- [Your task] From the entries below, reproduce exactly the line containing "APZ42_015150, APZ42_015196, inx-7, APZ42_030446, APZ42_016308", the line containing "domain type 2", and every line in between, with nothing added.

- [Material provided]
- - - - - - -
Clusters of the STRING functional association network
Organism: Daphnia magna
Each line gives the genes, then the name.

APZ42_019818, inx-4, APZ42_021698, APZ42_033132, APZ42_030256, APZ42_030022, APZ42_015557, APZ42_015150, APZ42_015196, EOG090X0I2F, inx-7, APZ42_013264, APZ42_011907, APZ42_032065, APZ42_030446, APZ42_026050, inx-11, APZ42_024169, APZ42_021374, APZ42_018004, APZ42_016926, APZ42_016308 -> Mixed, incl. Otopetrin, and Gap junction
APZ42_019818, inx-4, APZ42_033132, APZ42_030022, APZ42_015557, APZ42_015150, APZ42_015196, EOG090X0I2F, inx-7, APZ42_013264, APZ42_011907, APZ42_032065, APZ42_030446, APZ42_026050, inx-11, APZ42_024169, APZ42_016308 -> Mixed, incl. Otopetrin, and Gap junction
inx-4, APZ42_033132, APZ42_015150, APZ42_015196, inx-7, APZ42_013264, APZ42_030446, APZ42_026050, inx-11, APZ42_024169, APZ42_016308 -> Mixed, incl. Otopetrin, and Gap junction
APZ42_015150, APZ42_015196, inx-7, APZ42_030446, APZ42_016308 -> Otopetrin, and PMP-22/EMP/MP20/Claudin superfamily
APZ42_014772, APZ42_019855, APZ42_019739, APZ42_030959, APZ42_023528 -> Cul2-RING ubiquitin ligase complex, and Amoebiasis
APZ42_019769, APZ42_018806, APZ42_011509, APZ42_011523, APZ42_018791, APZ42_015194, APZ42_014850, APZ42_031879, APZ42_029094, APZ42_024866, APZ42_022080, APZ42_021421 -> Mixed, incl. Cellulose/chitin-binding protein, N-terminal, and P53-induced protein
APZ42_011509, APZ42_011523, APZ42_018791, APZ42_014850, APZ42_024866, APZ42_022080 -> Cellulose/chitin-binding protein, N-terminal, and Chitin-binding domain type 2
APZ42_027247, APZ42_020417, APZ42_026918, APZ42_026441, APZ42_026245, APZ42_019515 -> Mixed, incl. Postsynaptic cytoskeleton organization, and Adenylate cyclase-associated CAP, C-terminal superfamily
APZ42_020297, APZ42_020404, APZ42_012090, APZ42_014989, APZ42_034126, APZ42_025753, APZ42_013673, APZ42_013693, APZ42_016802, APZ42_014987, APZ42_031293, APZ42_031534, APZ42_030615, APZ42_014412, APZ42_023094, APZ42_027897, APZ42_002885, APZ42_003083, APZ42_015933, APZ42_015989, APZ42_016050, APZ42_014994, APZ42_013147, APZ42_013131, APZ42_012394, APZ42_011614, APZ42_010850, APZ42_004512, APZ42_001817, APZ42_001701, APZ42_034371, APZ42_034413, APZ42_032461, APZ42_032505, APZ42_031468, APZ42_030850, APZ42_030482, APZ42_030385, APZ42_028941, APZ42_028675, APZ42_024581, APZ42_024022, APZ42_024115, APZ42_024105, APZ42_024159, APZ42_022296, APZ42_022110, APZ42_021477, APZ42_020570, APZ42_019831, APZ42_018078, APZ42_016798, APZ42_016564, APZ42_016562, APZ42_016260, wg -> Wnt signaling pathway, and LDLR class B repeat
APZ42_020297, APZ42_020404, APZ42_012090, APZ42_014989, APZ42_025753, APZ42_013673, APZ42_013693, APZ42_016802, APZ42_014987, APZ42_014412, APZ42_023094, APZ42_027897, APZ42_002885, APZ42_015933, APZ42_016050, APZ42_014994, APZ42_013147, APZ42_012394, APZ42_011614, APZ42_004512, APZ42_001701, APZ42_034413, APZ42_032461, APZ42_031468, APZ42_030850, APZ42_030482, APZ42_024581, APZ42_024022, APZ42_024159, APZ42_022296, APZ42_022110, APZ42_021477, APZ42_020570, APZ42_019831, APZ42_016564, APZ42_016562, APZ42_016260, wg -> Wnt signaling pathway, and Wnt-protein binding
APZ42_020297, APZ42_020404, APZ42_012090, APZ42_014989, APZ42_025753, APZ42_013673, APZ42_016802, APZ42_014987, APZ42_014412, APZ42_023094, APZ42_027897, APZ42_002885, APZ42_015933, APZ42_012394, APZ42_011614, APZ42_004512, APZ42_001701, APZ42_034413, APZ42_030850, APZ42_024581, APZ42_024159, APZ42_022110, APZ42_021477, APZ42_020570, APZ42_016564, APZ42_016562 -> Wnt signaling pathway, and Wnt-protein binding
APZ42_020297, APZ42_020404, APZ42_012090, APZ42_014989, APZ42_025753, APZ42_013673, APZ42_016802, APZ42_014987, APZ42_014412, APZ42_023094, APZ42_012394, APZ42_011614, APZ42_004512, APZ42_034413, APZ42_024159, APZ42_022110, APZ42_021477, APZ42_020570, APZ42_016564, APZ42_016562 -> Canonical Wnt signaling pathway, and Release of Hh-Np from the secreting cell
APZ42_020404, APZ42_012090, APZ42_014989, APZ42_025753, APZ42_013673, APZ42_016802, APZ42_011614, APZ42_034413, APZ42_024159, APZ42_022110, APZ42_021477, APZ42_020570, APZ42_016564 -> Canonical Wnt signaling pathway, and Kringle
APZ42_014989, APZ42_025753, APZ42_013673, APZ42_016802, APZ42_034413, APZ42_024159 -> Wnt receptor activity, and Wnt protein, conserved site
APZ42_020297, APZ42_014987, APZ42_023094, APZ42_012394, APZ42_004512 -> Release of Hh-Np from the secreting cell, and Found in Wnt-1
APZ42_013693, APZ42_016050, APZ42_014994, APZ42_013147, APZ42_032461, APZ42_031468, APZ42_030482, APZ42_024022, APZ42_022296, APZ42_019831, APZ42_016260, wg -> Mixed, incl. Wnt signaling pathway, and SEA domain superfamily
APZ42_034126, APZ42_031293, APZ42_031534, APZ42_003083, APZ42_015989, APZ42_013131, APZ42_010850, APZ42_001817, APZ42_034371, APZ42_028941, APZ42_028675, APZ42_024115, APZ42_024105, APZ42_018078 -> LDLR class B repeat, and EMI domain
APZ42_031534, APZ42_001817, APZ42_034371, APZ42_028675, APZ42_024105, APZ42_018078 -> LDLR class B repeat, and EMI domain
APZ42_034126, APZ42_031293, APZ42_015989, APZ42_010850, APZ42_028941 -> Lipoprotein particle receptor activity, and Negative regulation of antibacterial peptide production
- - - - - - -
- [Answer]
APZ42_015150, APZ42_015196, inx-7, APZ42_030446, APZ42_016308 -> Otopetrin, and PMP-22/EMP/MP20/Claudin superfamily
APZ42_014772, APZ42_019855, APZ42_019739, APZ42_030959, APZ42_023528 -> Cul2-RING ubiquitin ligase complex, and Amoebiasis
APZ42_019769, APZ42_018806, APZ42_011509, APZ42_011523, APZ42_018791, APZ42_015194, APZ42_014850, APZ42_031879, APZ42_029094, APZ42_024866, APZ42_022080, APZ42_021421 -> Mixed, incl. Cellulose/chitin-binding protein, N-terminal, and P53-induced protein
APZ42_011509, APZ42_011523, APZ42_018791, APZ42_014850, APZ42_024866, APZ42_022080 -> Cellulose/chitin-binding protein, N-terminal, and Chitin-binding domain type 2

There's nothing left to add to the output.